Israel membunuh Nasrallah pada tanggal 27 September 2024, dan Safieddine pada tanggal 3 Oktober di tahun yang sama.

Kelompok-kelompok perlawanan regional mengatakan bahwa “pembunuhan pengecut” Israel terhadap para pemimpin Hizbullah hanya memperkuat tekad untuk melanjutkan jalannya di Palestina, Lebanon, dan sekitarnya.

Dalam pernyataan terpisah pada hari Ahad, Sekjen Hizbullah Syeikh Naim Qassem memuji Sayid Nasrallah sebagai sosok yang telah “menghidupkan kembali perjuangan Palestina”. Dia juga  mengatakan bahwa kelompok perlawanan Lebanon itu “akan menjaga kepercayaan ini dan akan terus menapaki jalan ini.”

Kelompok pejuang Hamas Palestina mengenang  “pendirian heroik dan terhormat dari Syahid Nasrallah, sikapnya yang tegas dan berprinsip terhadap perjuangan Palestina, dan desakannya untuk membentuk front dukungan dengan rakyat kami di Jalur Gaza.” (presstv)

IRGC: Pemakaman Sayid Nasrallah adalah Gema Perlawanan Global

Pasukan elit Iran Korps Garda Revolusi Islam (IRGC) menyatakan bahwa gerakan perlawanan Lebanon, Hizbullah, akan dengan tegas melanjutkan jalan perjuangan untuk mengakhiri pendudukan kaum Zionis Israel.

IRGC menyatakan demikian sehari setelah upacara pemakaman Sayid Hassan Nasrallah, mantan pemimpin Hizbullah, dan wakil  sekaligus penggantinya Sayid Hashem Safieddine di Beirut, tempat jutaan pelayat dari dalam dan luar negeri berkumpul untuk mengucapkan salam perpisahan kepada keduanya.

Dalam sebuah pernyataan pada hari Senin (24/2), IRGC menyebut upacara dan prosesi pemakaman tersebut, yang diadakan di tengah aksi intimidari jet tempur rezim Israel, telah berubah menjadi “gema perlawanan global anti-Zionis.”

“Peristiwa bersejarah yang hebat di dunia Muslim dan di Beirut ini menunjukkan bahwa Hizbullah, kubu perlawanan Lebanon nan heroik , meraih kemanangan, dan bahwa umat Islam terus bergerak maju dengan vitalitas, kekuatan, dan tekad untuk membongkar pendudukan al-Quds al-Sharif dan tanah Islam,” bunyi pernyataan itu.

IRGC memandang prosesi pemakaman yang “mulia dan epik” untuk dua ikon Hizbullah di Beirut itu sebagai manifestasi vitalitas Hizbullah dan doktrin perlawanan umat Islam anti-Zionis.

IRGC menambahkan bahwa upacara tersebut menjadi manifestasi kekuatan Islam dan persatuan nasional Lebanon yang komprehensif serta globalisasi perlawanan anti-Zionis sehingga kontras dengan keinginan dan hasrat jahat musuh.

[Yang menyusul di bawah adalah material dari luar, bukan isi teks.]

Organism: Brassica rapa
Source: PlantRegMap

Genes with the motif in their promoter (1042):
LOC103249144, LOC103827660, LOC103827697, LOC103827709, LOC103827720, LOC103827730, LOC103827740, LOC103827783, LOC103827792, LOC103827829, LOC103827856, LOC103827906, LOC103827910, LOC103827974, LOC103827976, LOC103828033, LOC103828038, LOC103828057, LOC103828155, LOC103828186, LOC103828200, LOC103828211, LOC103828259, LOC103828292, LOC103828294,
LOC103828352, LOC103828357, LOC103828458, LOC103828466, LOC103828467, LOC103828474, LOC103828649, LOC103828661, LOC103828698, LOC103828707, LOC103828756, LOC103828882, LOC103828932, LOC103828961, LOC103828962, LOC103828994, LOC103829084, LOC103829257, LOC103829272, LOC103829323, LOC103829457, LOC103829470, LOC103829494, LOC103829510, LOC103829512,
LOC103829606, LOC103829631, LOC103829650, LOC103829653, LOC103829673, LOC103829717, LOC103829826, LOC103829828, LOC103829829, LOC103829938, LOC103830029, LOC103830159, LOC103830235, LOC103830443, LOC103830461, LOC103830500, LOC103830505, LOC103830515, LOC103830559, LOC103830568, LOC103830603, LOC103830642, LOC103830702, LOC103830730, LOC103830770,
LOC103830794, LOC103830821, LOC103830884, LOC103831008, LOC103831017, LOC103831268, LOC103831394, LOC103831396, LOC103831633, LOC103831669, LOC103831671, LOC103831677, LOC103831710, LOC103831724, LOC103831731, LOC103831742, LOC103831807, LOC103831829, LOC103831852, LOC103831926, LOC103831954, LOC103831968, LOC103831984, LOC103832033, LOC103832065,
LOC103832126, LOC103832146, LOC103832166, LOC103832191, LOC103832193, LOC103832195, LOC103832229, LOC103832257, LOC103832358, LOC103832386, LOC103832390, LOC103832465, LOC103832487, LOC103832523, LOC103832664, LOC103832713, LOC103832794, LOC103832865, LOC103832908, LOC103832932, LOC103832946, LOC103833019, LOC103833069, LOC103833094, LOC103833127,
LOC103833129, LOC103833217, LOC103833276, LOC103833313, LOC103833350, LOC103833366, LOC103833480, LOC103833543, LOC103833568, LOC103833618, LOC103833677, LOC103833707, LOC103833716, LOC103833724, LOC103833768, LOC103833790, LOC103833814, LOC103833823, LOC103833860, LOC103833886, LOC103833900, LOC103833921, LOC103834035, LOC103834074, LOC103834076,
LOC103834077, LOC103834111, LOC103834112, LOC103834227, LOC103834234, LOC103834251, LOC103834323, LOC103834394, LOC103834435, LOC103834510, LOC103834538, LOC103834590, LOC103834705, LOC103834757, LOC103834769, LOC103834787, LOC103834840, LOC103834879, LOC103834894, LOC103834925, LOC103834934, LOC103834944, LOC103835096, LOC103835116, LOC103835118,
LOC103835169, LOC103835181, LOC103835261, LOC103835272, LOC103835355, LOC103835415, LOC103835436, LOC103835572, LOC103835608, LOC103835634, LOC103835648, LOC103835834, LOC103835892, LOC103835955, LOC103836011, LOC103836016, LOC103836023, LOC103836076, LOC103836093, LOC103836096, LOC103836097, LOC103836100, LOC103836146, LOC103836310, LOC103836335,
LOC103836346, LOC103836347, LOC103836376, LOC103836388, LOC103836415, LOC103836442, LOC103836486, LOC103836548, LOC103836592, LOC103836645, LOC103836671, LOC103836696, LOC103836851, LOC103836904, LOC103836935, LOC103836936, LOC103837030, LOC103837054, LOC103837070, LOC103837080, LOC103837113, LOC103837168, LOC103837227, LOC103837246, LOC103837292,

Menurut IRGC, ratusan ribu pelayat yang berdatangan dari berbagai negara dengan agama, suku, dan partai politik yang beragam memperbarui kesetiaan mereka kepada para martir perlawanan dan memberikan tanggapan yang kuat kepada musuh Poros Resistensi.

IRGC memperingatkan “para gembong rezim kriminal Zionis, pembunuh anak, rasis, dan teroris” bahwa tidak ada jalan keluar dari nasib yang tak terelakkan dan petaka yang menanti mereka.

Dalam sebuah pesan yang dibacakan selama upacara pemakaman kedua martir Hizbullah, Pemimpin Besar Iran Ayatullah Seyyed Ali Khamenei memperingatkan musuh bahwa perlawanan abadi terhadap penindasan dan kesombongan akan terus berlanjut hingga mencapai tujuan utamanya.

Seperti diketahui, Israel telah menggunakan bom penghancur bunker yang dipasok AS dalam membunuh Sayid Nasrallah pada serangan udara di Beirut selatan pada September 2024. Bulan berikutnya, rezim penjahat itu membunuh Sayid Safieddine, kepala Dewan Eksekutif Hizbullah, dengan serangan serupa. (presstv)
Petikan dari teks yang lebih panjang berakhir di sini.